### REQUIRED ACTION
From the entries that follow, copy every line with the word "process".

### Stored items
GO term: positive regulation of complement activation, classical pathway
Species: Macaca mulatta
Database: Gene Ontology annotations
Description: Any process that activates or increases the frequency, rate or extent of complement activation by the classical pathway.
Identifier: GO:0045960
Synonyms: positive regulation of complement cascade, classical pathway; up regulation of complement activation, classical pathway; up-regulation of complement activation, classical pathway; upregulation of complement activation, classical pathway
Parent terms: is a positive regulation of humoral immune response mediated by circulating immunoglobulin; is a regulation of complement activation, classical pathway; is a positive regulation of complement activation
Regulates: positively regulates complement activation, classical pathway
Aspect: biological process
Evidence codes: IEA electronic annotation

Genes annotated directly (1):
- TREM2 (triggering receptor expressed on myeloid cells 2): involved in, IEA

### TASK RESULT
Description: Any process that activates or increases the frequency, rate or extent of complement activation by the classical pathway.
Aspect: biological process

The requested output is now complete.